Research further showed that IVR is underutilized by companies as a self-service option. These systems can support inbound IVR for customer-initiated calls and outbound IVR for marketing and sales. While the majority of customers use the phone for problem resolution, few attempt to use IVR with little success, meaning businesses could invest in better IVR systems to increase self-service success.
Across channels and technologies, the central challenge is not whether to automate, but how to do so without eroding trust or continuity.
AI's influence on the contact center experience
The transition from on-premises to cloud-based contact centers has accelerated over the past few years. Businesses are investing in new platforms and tools to increase operational efficiency and customer personalization. Adoption of contact center as a service (CCaaS) and other technologies like CRM and workforce management that support multichannel interactions has intensified, along with executive and board-level scrutiny.
Contact center agents handle customer communications across multiple channels, often fielding phone calls, text messaging, email and social media. These roles require knowledge of technology in addition to listening, problem solving and oral communication skills. Customer interaction data is sometimes siloed and not easy to access across channels. If a problem isn't addressed in one channel, the customer must repeatedly make the same requests, leading to customer and agent frustration.
Many companies want to automate a large percentage of agent workflows and move repetitive tasks and customer conversations to GenAI and virtual agents. Cloud providers with large-scale data centers, such as Amazon, Google and Microsoft, have developed AI platforms. Amazon Bedrock, Google Cloud Vertex AI and Microsoft Azure OpenAI work with their respective CCaaS technologies as well as third-party platforms.
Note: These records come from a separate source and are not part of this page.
Lixivaptan
Homo sapiens, Enrichr library LINCS L1000 Chem Pert Consensus Sigs

Set type: genes differentially expressed after treatment with a drug or compound
Resource: https://maayanlab.cloud/sigcom-lincs/#/Download

Up-regulated or higher (244):
ABCG2, ABLIM1, ACAT2, ACLY, ACOT7, ACOX2, ACVR1B, ADD3, ADGRG2, ADGRG6, ADGRL2, AFF1, AHNAK, ALCAM, ALDH1A1, ALDH1A2, ALDH6A1, ALDH7A1, ALDOB, ANK2, ANKS1A, ANO1, ANO10, AOX1, AP2B1,
ARNT2, ASCL1, ATP6V1D, BAMBI, BEX1, BHLHE41, C7, C9, CAPN3, CARMIL1, CCNA1, CDC42SE1, CDH2, CES1, CFD, CHGB, CLCA4, CNN1, CNTN1, COG7, COL14A1, COL4A5, CPD, CPT1A, CRABP1,
CRABP2, CRCT1, CRIP1, CRYAB, CSRP2, CSTA, CTBP2, CTNNB1, CTTN, CYP3A4, DEFB1, DHRS2, DKK1, DLD, DMXL2, DPYS, DZIP1, ELMO3, ENO2, ENPEP, ENPP1, ETS1, FABP7, FAXDC2, FBN2,
FBXL12, FDFT1, FGB, FGFBP1, FMR1, FXYD3, GALNT6, GATA6, GATM, GNAI1, GNAQ, GOLGA8H, GPM6B, GPNMB, GPRC5B, GREB1, GSTA1, GULP1, HBP1, HERC5, HMGCS1, HNRNPA1, HOXC6, HPGD, HSPA2,
HSPB8, ID4, IGF1, IGFBP4, INPP5F, INSIG1, INSR, IRS2, ISL1, ISYNA1, KAT2B, KCNJ16, KLK11, KLK12, KRT13, KRT19, KYNU, LDLR, LGALS1, LMOD1, LPCAT1, LPIN1, LRRC41, LY6D, MAFB,
MAGEA11, MAGEA12, MAGEA3, MAGEA6, MAGED2, MATN2, MBP, MEIS1, METRN, MFAP3L, MID1, MSL1, MSMO1, MTUS1, MXI1, MYLK, MYRIP, NBR1, NHERF1, NOL3, NOTCH2NLA, NPIPB3, NR2F2, NSDHL, NSG1,
NTRK2, NUPR1, OAT, OGA, OGT, P2RX4, PACSIN3, PAN2, PAPSS2, PCK2, PCSK1N, PCTP, PDCD4, PDGFD, PDGFRL, PDIA3, PDZK1IP1, PEG10, PEG3, PELI2, PHLPP1, PIR, PLP1, PNMA8A, PRAME,
PRKACB, PSAP, PSAT1, PSIP1, PTEN, PTGER4, PTHLH, QPRT, RAB5B, RCN1, RETREG3, RGS5, RHCG, ROBO1, SCG2, SCG5, SEL1L, SELE, SERINC5, SERPINA5, SERPINB2, SERPINB3, SERPINB4, SERPINE2, SGCE,
SLC12A2, SLC2A10, SMARCD2, SNCA, SORD, SORL1, SPINK1, SPRR2B, SPRR3, SRPX, SSPN, ST3GAL6, STXBP2, SULT1C2, SUPV3L1, SYNM, SYT1, TAX1BP1, TCN1, TFAP2C, TFF1, TIMM22, TMEM100, TNFSF10, TNNT1,
TOX, TRIB2, TRIM2, TTC39A, TUBA1A, TWIST1, TYR, UGT2B28, UGT2B4, USP9X, VAT1, VCL, VPS28, VTI1B, WDR7, WT1, XPNPEP1, ZC3H13, ZEB2

Down-regulated or lower (250):
PMEPA1, TSPYL5, GMFG, GEM, CCNB2, ITPA, PTGES, KRT10, SUMO3, SEC23A, CSGALNACT1, PSMA6, CCN2, LAPTM5, ID1, TYMS, ADM, HLA-DQB2, SLC20A1, MMP9, SOX9, PPARG, NSMF, COCH, PPP2R3C,
CLIC5, FASTKD3, FOLR1, DSE, PIEZO1, LIMCH1, CD44, CHI3L1, SCD5, PLOD2, NNMT, PLAAT4, LCP1, ANXA3, LSM5, AQP4, CD300A, CD52, EIF1AY, TUBB6, GRIA2, LST1, ARHGDIB, TAX1BP3, SNRPB,
TLK2, PTP4A1, CEBPD, GOLT1B, COL10A1, MPC2, TNC, NT5E, CXCL10, LDHA, SFTPA2, SIK1, ACOT9, TCL1A, NXT1, KRT7, ALOX5AP, MFHAS1, AKR1C1, ATP13A3, MAK16, JCHAIN, RPS4Y1, TOX3, GTF3A,
PLK1, VCAM1, TRIM13, ITGAE, LPL, RGCC, SAC3D1, PCNA, TMEM165, EZH2, SPTAN1, LYRM4, PDGFC, PHACTR2, GPRC5A, CAVIN1, NRIP3, SNRPG, NPY1R, COBL, CKS2, GADD45A, CP, STK17A, NPY,
TUBA4A, TFRC, CCDC92, UFM1, COTL1, SPOCK1, SOX11, AKR1C2, SNX5, PHLDA2, CTSH, CXCL11, GTF2A2, BTBD3, CD69, METTL5, IDO1, PLS1, C4BPA, ENC1, PSD3, GCLM, EREG, HLA-C, MICAL2,
HSPA1A, ALG5, FTH1, EMP1, BMI1, DDX18, RBM3, DDX3Y, FXYD5, PNO1, TPRKB, GSAP, DCK, MET, GBP1, S100A2, TIMP4, ZNF124, SMOX, GNA11, TCIM, DSP, EPS8, RIN2, HS2ST1,
HLA-DQA1, SRM, DRAP1, TUBG1, ABCG1, CD59, CTSZ, EPHA4, LXN, UXS1, JAG1, TUBB4B, HOPX, RUVBL1, SELENOF, ALDH3A2, C2, NID2, HSPE1, AK1, MAD2L1, OSBPL3, PERP, CCL20, NETO2,
DLC1, TNFAIP6, NVL, SOSTDC1, SPOCK2, ALOX5, TM4SF1, CHI3L2, LTF, POLE3, CD53, S100A8, FKBP1A, PC, CSNK1E, PAM16, CRLF1, GLRB, SPTSSA, SFTPB, TMEM123, CDK2AP1, TNFRSF12A, TMEM14B, ITGA6,
GZMK, CEMIP, REXO2, GPX3, CIDEA, TMEM158, STAP1, CCDC86, CCNB1IP1, RWDD1, PKM, NOP56, UBA2, KRT17, C3, GNAS, POLB, PCP4, E2F5, TDRD12, PDE4D, HBD, MEX3D, IPCEF1, ADAM9,
LSM7, SOCS2, TGFB1, ASPH, WTAP, SFTPD, PTK2B, GNG10, ELOVL5, GGCT, CXCL9, UCHL3, AMD1, ENG, MRPL12, SLC25A14, BGN, GJA1, S100A4, SDC2, YTHDF1, SORBS2, C2CD2, AKR1B1, KDM5D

Amazon upgraded its CCaaS platform, Amazon Connect, with GenAI functionality. Virtual assistant Amazon Q, for example, is designed to understand customer intent through voice and text interactions and can suggest next actions to contact center agents. The agents can use the AI virtual assistant to ask questions in Amazon Connect and respond to customer queries without searching multiple data sources. The AI can summarize customer contact information and help unify information in Amazon Connect Customer Profiles, including data from third-party software such as Salesforce and Adobe Analytics.
Many executives see AI as a golden ticket for customer service. There's a common belief that AI could cut costs by reducing headcount in the contact center, but that's not quite reality.
Improving the contact center experience requires more than adding new channels or deploying AI tools. Organizations must balance speed with empathy, automation with transparency, and efficiency with trust. Contact centers that approach customer experience as a system -- rather than a collection of technologies -- are better positioned to deliver consistent service, build loyalty and avoid the hidden costs of failed automation.
Kathleen Richards is a freelance journalist and industry veteran. She is a former features editor for TechTarget's Information Security magazine.
Editor's note: This article has been updated to reflect changes in the contact center experience and business executives' involvement in contact center buying strategies.